I was pregnant with my 2nd when my son was 2 years old. I carried him alot initially till the bump got bigger and i cut down alot. He would notice how i struggled to walk up the overhead bridge that we'd use on our way to school. He'd ask me to carry him at times, and i told him i've no strength to carry him, can he please hold my hand instead and help me walk on? he would accept it and walk with me. and that wasnt the end. he would ask every 10mins. and got the same answer and walked :)

he did not like the stroller, so i'd use his tricycle and push him to the playground/ shops/ library. we had no helper till i was abt 8mths into the pregnancy. my husband would take over evening and weekends, bring him out with his tricycle, play ball or get groceries.

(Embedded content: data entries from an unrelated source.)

superpathway of pterocarpan biosynthesis (via formononetin)

Organisms with evidence: Glycine max, Cicer arietinum, Glycyrrhiza glabra, Lotus japonicus, Medicago sativa, Phaseolus vulgaris, Pisum sativum, Pueraria montana
Source: PlantCyc 17.0

Steps:
1. (-)-maackiain => (+)-maackiain (RXN-2054)
   no enzyme is linked to this step in the database
2. (+)-maackiain + a reduced [NADPH-hemoprotein reductase] + dioxygen => (+)-6a-hydroxymaackiain + an oxidized [NADPH-hemoprotein reductase] + H2O (EC 1.14.14; RXN-4561)
   enzyme: pterocarpan 6a-hydroxylase [Pisum sativum], gene not recorded
3. (3R,4R)-7,2,4,2'-tetrahydroxy-4',5'-methylenedioxyisoflav-3-ene => (+)-6a-hydroxymaackiain + H2O (EC 4.2.1; RXN-16377)
   no enzyme is linked to this step in the database
4. S-adenosyl-L-methionine + (+)-6a-hydroxymaackiain => H+ + (+)-pisatin + S-adenosyl-L-homocysteine (EC 2.1.1.270; RXN-4002)
   enzyme: 6a-hydroxymaackiain-3-O-methyltransferase [Pisum sativum], encoded by HMM6
   follows step 2
5. (3R,4R)-3-(6-hydroxy-1,3-benzodioxol-5-yl)-3,4-dihydro-2H-chromene-4,7-diol => 7,2'-dihydroxy-4',5'-methylenedioxyisoflav-3-ene + H2O (EC 4.2.1; RXN-16376)
   no enzyme is linked to this step in the database
[(-)-maackiain biosynthesis]
6. formononetin + dioxygen + a reduced [NADPH-hemoprotein reductase] => calycosin + H2O + an oxidized [NADPH-hemoprotein reductase] (EC 1.14.14.88; RXN-3762)
   enzyme: isoflavone 3'-hydroxylase [Cicer arietinum], gene not recorded; inhibited by tetcyclacis, juglone, BAS 110
7. calycosin + a reduced [NADPH-hemoprotein reductase] + dioxygen => pseudobaptigenin + an oxidized [NADPH-hemoprotein reductase] + H2O (EC 1.14.19.63; RXN-3763)
   enzyme: pseudobaptigenin synthase [Cicer arietinum], gene not recorded; inhibited by plumbagin, ketoconazole, juglone
8. pseudobaptigenin + a reduced [NADPH-hemoprotein reductase] + dioxygen => 2'-hydroxypseudobaptigenin + an oxidized [NADPH-hemoprotein reductase] + H2O (EC 1.14.14.89; RXN-3765)
   enzyme: 4'-methoxyisoflavone 2'-hydroxylase [Zea mays], gene not recorded (protein Zm00001d034097_P001)
   enzyme: isoflavone 2'-hydroxylase [Medicago truncatula], encoded by CYP81E7; located in perinuclear space, endoplasmic reticulum
   enzyme: isoflavone 2'-hydroxylase [Cicer arietinum], encoded by CYP81E3
   enzyme: isoflavone 2'-hydroxylase [Glycyrrhiza glabra], encoded by CYP81E1
9. 2'-hydroxypseudobaptigenin + NADPH + H+ => (3R)-sophorol + NADP+ (EC 1.3.1.45; RXN-3766)
   enzyme: isoflavone reductase [Pisum sativum], encoded by IFR
   enzyme: isoflavone reductase [Cicer arietinum], gene not recorded
10. (3R)-sophorol + NADPH + H+ => (3R,4R)-3-(6-hydroxy-1,3-benzodioxol-5-yl)-3,4-dihydro-2H-chromene-4,7-diol + NADP+ (EC 1.1.1.348; RXN-3768)
   enzyme: pterocarpan synthase [Cicer arietinum], gene not recorded
11. (3R,4R)-3-(6-hydroxy-1,3-benzodioxol-5-yl)-3,4-dihydro-2H-chromene-4,7-diol => (-)-maackiain + H2O (EC 4.2.1.139; RXN-13700)
   no enzyme is linked to this step in the database
[(-)-medicarpin biosynthesis]
12. formononetin + a reduced [NADPH-hemoprotein reductase] + dioxygen => 2-hydroxyformononetin + an oxidized [NADPH-hemoprotein reductase] + H2O (EC 1.14.14.89; ISOFLAVONE-2-HYDROXYLASE-RXN)
   enzyme: isoflavone 2'-hydroxylase [Medicago truncatula], encoded by CYP81E7; located in perinuclear space, endoplasmic reticulum
   enzyme: 4'-methoxyisoflavone 2'-hydroxylase [Zea mays], gene not recorded (protein Zm00001d034095_P001)
   enzyme: isoflavone 2'-hydroxylase [Cicer arietinum], encoded by CYP81E3
   enzyme: isoflavone 2'-hydroxylase [Glycyrrhiza glabra], encoded by CYP81E1
13. 2-hydroxyformononetin + NADPH + H+ <=> (3R)-vestitone + NADP+ (EC 1.3.1.45; RXN-3562)
   enzyme: isoflavone reductase [Medicago sativa], encoded by pIFRalf1
   enzyme: isoflavone reductase [Cicer arietinum], gene not recorded
14. (3R)-vestitone + NADPH + H+ => (3R,4R)-7,2'-dihydroxy-4'-methoxyisoflavanol + NADP+ (EC 1.1.1.348; RXN-3601)
   enzyme: vestitone reductase [Medicago sativa], encoded by pVR1; inhibited by (3R)-vestitone
   enzyme: pterocarpan synthase [Cicer arietinum], gene not recorded
15. (3R,4R)-7,2'-dihydroxy-4'-methoxyisoflavanol => (-)-medicarpin + H2O (EC 4.2.1.139; RXN-3602)
   enzyme: DMI dehydratase [Medicago sativa], gene not recorded
[formononetin biosynthesis]
16. (2R,3S)-2,4',7-trihydroxyisoflavanone => daidzein + H2O (EC 4.2.1.105; RXN-3284)
   enzyme: 2-hydroxyisoflavanone dehydratase [Glycine max], encoded by HIDH
   enzyme: 2-hydroxyisoflavanone dehydratase [Glycyrrhiza echinata], gene not recorded; inhibited by (R,R)-2,3-butanediol, p-chloromercuriphenylsulfonate
17. (2R,3S)-2,4',7-trihydroxyisoflavanone + S-adenosyl-L-methionine => (2R,3S)-2,7-dihydroxy-4'-methoxyisoflavanone + S-adenosyl-L-homocysteine (EC 2.1.1.212; RXN-3624)
   enzyme: 2,7,4'-trihydroxyisoflavanone-4'-O-methyltransferase [Glycyrrhiza glabra], encoded by HI4'OMT
   enzyme: 2,7,4'-trihydroxyisoflavanone-4'-O-methyltransferase [Lotus japonicus], encoded by HI4'OMT
18. (2R,3S)-2,7-dihydroxy-4'-methoxyisoflavanone => formononetin + H2O (RXN-3625)
   enzyme: 2,7-dihydroxy-4'-methoxyisoflavanone dehydratase [Glycyrrhiza echinata], encoded by HIDM
19. daidzein + S-adenosyl-L-methionine => formononetin + S-adenosyl-L-homocysteine (EC 2.1.1.46; RXN-3542)
   enzyme: isoflavone-4'-O-methyltransferase [Cicer arietinum], gene not recorded; activated by p-chloromercuribenzoate (allosteric); inhibited by S-adenosyl-L-homocysteine (noncompetitive)
   follows step 16

Genes (10): HMM6, CYP81E7, CYP81E3, CYP81E1, IFR, pIFRalf1, pVR1, HIDH, HI4'OMT, HIDM

Identifier: PWY-2229
Pathway class: Isoflavonoid Biosynthesis
Sub-pathways: (-)-maackiain biosynthesis; (-)-medicarpin biosynthesis; formononetin biosynthesis
Linked pathways: daidzein -> superpathway of pterocarpan biosynthesis (via daidzein); (2R,3S)-2,4',7-trihydroxyisoflavanone -> isoflavonoid biosynthesis I
Expected taxonomic range: Fabaceae
References: PMID 12610212, 8071365, 7805842, 7625843

Summary:
General background: Pterocarpans constitute a group of natural isoflavonoids, which are typically involved as phytoalexins in the defense against pathogens of leguminous plants. In contrast to many other isoflavonoids, pterocarpans are mostly not constitutively expressed but induced by biotic and abiotic stress. Formononetin is a crucial intermediate in the biosynthesis of phytoalexins, and as such the starting point for the formation of various pterocarpans. The recent discovery of a new 4'-O-methyltransferase [PMID 12610212], which facilitates an additional biosynthetic route to synthesize formononetin, sheds new light on the intermediary steps of phytoalexin production in legumes. The biosynthetic route of pterocarpans leads to various compounds distinctive for certain leguminous species. The simple pterocarpans medicarpin (alfalfa), maackiain (chickpea) and pisatin (pea) are characterized by methoxy, methylendioxy and 6a-hydroxyl ring substitutents. On the other side there are the complex type pterocarpans, such as phaseollins (bean) and gluceollins (soybean) bearing prenyl substituents on their furan ring structure. About the pathway: The biosynthesis of pterocarpans is salient by the stereo-specificity of many of the enzymes involved. Pterocarpan synthase, the enzyme converting 2'-hydroxyisoflavanones [e.g. (-)-vestitone] to the corresponding pterocarpans [e.g. (6aR, 11aR)-medicarpin] has been demonstrated in alfalfa to consist of in fact two enzymes, a reductase and a dehydratase [PMID 8071365] [PMID 7805842]. The precedent enzyme, isoflavone reductase, catalyzes the stereo-specific formation of the 2'-hydroxyisoflavanones (6aS or 6aR configuration), which determines the stereochemistry of the subsequent pterocarpans, e.g. (+)-maackiain in pea and (-)-maackiain in chickpea. Pterocarpan phytoalexins are antimicrobial compounds in leguminous plants formed upon pathogenic attacks and similar biotic stress-related events. Maackiain is together with medicarpin the main pterocarpan phytoalexin in chickpea and occurs there exclusively in a (-)-(6aR,11aR)-configuration [PMID 8071365]. Maackiain was allocated within the two subtribes Diocleinae and Erythrininae to 12 species representing 4 genera. The biosynthetic route of maackiain starts with formononetin, a 4'-methoxylated isoflavone, which is also the origin for the pterocarpans medicarpin in chickpea and pisatin in pea. The biosynthetic route differs in essentially two additional steps, one introducing a hydroxyl group to the 3'-position of the isoflavone B-ring followed by another one forming the methylendioxy bridge of maackiain. The question of how the final stereochemistry is applied to the various pterocarpans is still under discussion. In leguminous plants pterocarpans have been found with different stereochemical orientation. Chick pea and alfalfa accumulate only (-)- or (6aR,11aR)-pterocarpans, whereas peanuts accumulate pterocarpans of the opposite stereochemistry (+)- (6aS, 11aS). The stereochemistry of this phytoalexins can be crucial since it has been found that pathogens cannot break down the opposite enantiomer of the pterocarpans usually found in their target plants. There are two possibilities to introduce stereo-specificity to pterocarpans, one is that the reduction of the first chiral center (6a), catalyzed by the isoflavanone reductase, determines the final stereochemistry of the pterocarpans. It has been argued that once this center is fixed the second chiral center (11a) cannot invert the stereochemistry which would cause undue ring strain [PMID 7805842]. This would require isoflavone reductase(s) catalyzing two different stereospecific reactions. The other possibility is that the stereochemistry alters after the first reduction. The isoflavones isolated to date possess only one configuration, which is the (-)- or (6aR,11aR). It is not clear yet how this configuration is converted into the opposite form such as in plants like pea and peanut, where the (+)-pterocarpans accumulate. It has been suggested that a special epimerase exists in this plants, which carries out the epimerization on the stage of either the isoflavanones or pterocarpanes. However the existence of such an enzyme remains to be shown [PMID 8071365] [PMID 7805842] [PMID 7625843].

During this time, we did alot of craft, where i could sit down and work with him. we began making lanterns to light up the home, so that dad would not feel lonely, when we went back to our home country to give birth. it was great. he believed in the cause, spent 1-2 hrs everyday, just cutting, painting, pasting. for 5-6mths!

i also went to our building's playground everyday for 1.5hrs. he would climb + play. i could sit and watch him. when he needed my interaction, we would blow bubbles and snuggle up to read stories. towards the end of my pregnancy, we were still wall painting and walking ard the parks and playgrounds (2x!) everyday.

i couldnt do things very fast, or carry him much. but we still had our fun, just slower and he came out more independent and can i use the word "empathetic"? that he can take care of mummy as much i take care of him.